The mRNA level of COX-2 in rat hippocampi was evaluated by RT-qPCR (Fig. 4). Compared with the control group, COX-2 mRNA levels were increased significantly in the PTSD group (P<0.01) and intervention group (P<0.05). Compared with the PTSD group, COX-2 levels in the intervention group were decreased (P<0.05).

The protein level of COX-2 in rat hippocampi is presented in Fig. 5. In the PTSD group, the protein expression level of COX-2 was higher than in the control group (P<0.01). However, compared with the PTSD group, the expression level of protein COX-2 was lower in the intervention group (P<0.05).

The apoptosis of rat hippocampi was evaluated by TUNEL staining and the results are presented in Fig. 6. In the PTSD group and the intervention group, the TUNEL staining was positive. Compared with the control group, the apoptosis in the PTSD group increased significantly (Fig. 6B). However, apoptosis in the intervention group was decreased significantly compared with the PTSD group (Fig. 6C). The apoptotic rate in the PTSD group and the intervention group were higher than in the control group (P<0.01; Fig. 6D). Compared with the PTSD group, the apoptotic rate in the intervention group decreased significantly (P<0.01; Fig. 6D).

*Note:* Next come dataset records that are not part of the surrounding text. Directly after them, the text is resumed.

E2F4 (Homo sapiens): relations recorded in Comparative Toxicogenomics Database
Gene-to-gene relations here were derived automatically, often by joining two papers through a shared chemical. They need not mean that one gene acts on the other.

E2F4 controls expression of MAP1LC3B [PMID 20479004].
E2F4 has its expression controlled by PIN1 [PMID 20479004].
E2F4 has its state changed by CDKN1A [PMID 7797074, 9144196, 11157749, 11884610, 27129209]; CYP2A6 [PMID 11376561, 16862215, 18212800, 27129209]; IFNA1 [PMID 16568373, 27129209]; IFNA13 [PMID 16568373, 27129209]; IFNG [PMID 16568373, 27129209]; TGFB1 [PMID 12417722]; TNFSF10 [PMID 11750847, 27129209]; TP53 [PMID 27129209].
E2F4 is affected by 17beta-estradiol [PMID 21826169, 31614463, 32145629]; 2-(2-amino-3-methoxyphenyl)chromen-4-one [PMID 20479004]; 3,3',4,4',5-pentachlorobiphenyl [PMID 21703328]; 5-fluorouracil [PMID 27129209, 34151400]; Aflatoxin B2 alpha [PMID 30157460]; Arsenic Trioxide [PMID 20458559, 29633893]; Copper [PMID 30911355]; Glyphosate [PMID 31295307]; Nicotine [PMID 16862215]; Rosiglitazone [PMID 16505226]; Selenium [PMID 19244175]; afimoxifene [PMID 21233418]; aflatoxin B1 [PMID 27153756]; all-trans-retinoic acid [PMID 17218384]; benzo[a]pyrene [PMID 27901495, 30157460]; benzo[e]pyrene [PMID 30157460]; bisphenol A [PMID 21786754, 21826169]; cadmium atom [PMID 35301059]; caffeine [PMID 35688186]; chelator [PMID 30911355]; cylindrospermopsin [PMID 23726867]; cypermethrin [PMID 36063984]; diazinon [PMID 22964155]; dibutyl phthalate [PMID 36828243]; doxorubicin [PMID 29803840].
E2F4 is affected by estrogen [PMID 21233418]; eugenol [PMID 15574415]; genistein [PMID 22228119]; juglone [PMID 20479004]; lead(0) [PMID 28903495]; metformin [PMID 29309887]; methapyrilene [PMID 30157460]; paclitaxel [PMID 29309887]; phorbol 13-acetate 12-myristate [PMID 20479004]; silicon dioxide [PMID 34973136]; silver(1+) nitrate [PMID 22831968]; sirolimus [PMID 12417722]; sodium arsenite [PMID 34032870]; sunitinib [PMID 31533062]; valproic acid [PMID 20585447, 22580532, 25979313, 29154799].
E2F4 is in a complex with CDC25A; CDC6; CDK2; RBL1 [PMID 12096339, 12150994, 14681455, 23842645, 35082292]; RBL2 [PMID 12096339, 12789259, 14681455, 17671431, 23842645, 35082292]; UBE2C.
Tubulin polyglutamylase complex
Organism: Homo sapiens
Complex Portal accession: CPX-2572

Catalyzes the formation of polyglutamate side chains of variable lengths on the gamma-carboxyl group of specific glutamate residues within the C-terminal tail of tubulin.The glutamyl side chain then elongates through the successive addition of glutamate residues to the alpha-carboxyl group of the preceding glutamate. Polyglutamylated microtubules consist of different alpha- and beta-tubulin subunits with varied number of added glutamate residues and regulates the interaction of microtubules with microtubule-associated proteins and molecular motors.

Properties: TTLL1 is not active as a monomer, suggesting a regulatory role for the associated subunits.

Gene Ontology: catalytic complex (GO:1902494); tubulin-glutamic acid ligase activity (GO:0070740); microtubule (GO:0005874)

Components:
TTLL1 (Polyglutamylase complex subunit TTLL1, UniProt O95922)
TPGS2 (Tubulin polyglutamylase complex subunit 2, UniProt Q68CL5)
TPGS1 (Tubulin polyglutamylase complex subunit 1, UniProt Q6ZTW0)
LRRC49 (Leucine-rich repeat-containing protein 49, UniProt Q8IUZ0)
NICN1 (Nicolin-1, UniProt Q9BSH3)

EC: 6.3.2
Rhea reactions: RHEA:60148
Reactome: R-HSA-8955345
Evidence: biological system reconstruction evidence based on inference from background scientific knowledge used in manual assertion (ECO:0005547)
References: PMID 35357568, PMID 34782749, PMID 17499049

Levels of TNF-α, IL-6, PGE2 and NO in rat hippocampi are presented in Fig. 7. In the PTSD group, the levels of TNF-α, IL-6, PGE2 and NO were higher than in the control group (P<0.01). The levels of TNF-α and IL-6 in the intervention group were higher than in the control group (P<0.05, P<0.01), but lower than in the PTSD group (P<0.01; Fig. 7A). Compared with the PTSD group, the levels of PGE2 and NO in the intervention group were increased significantly (P<0.01; Fig. 7B).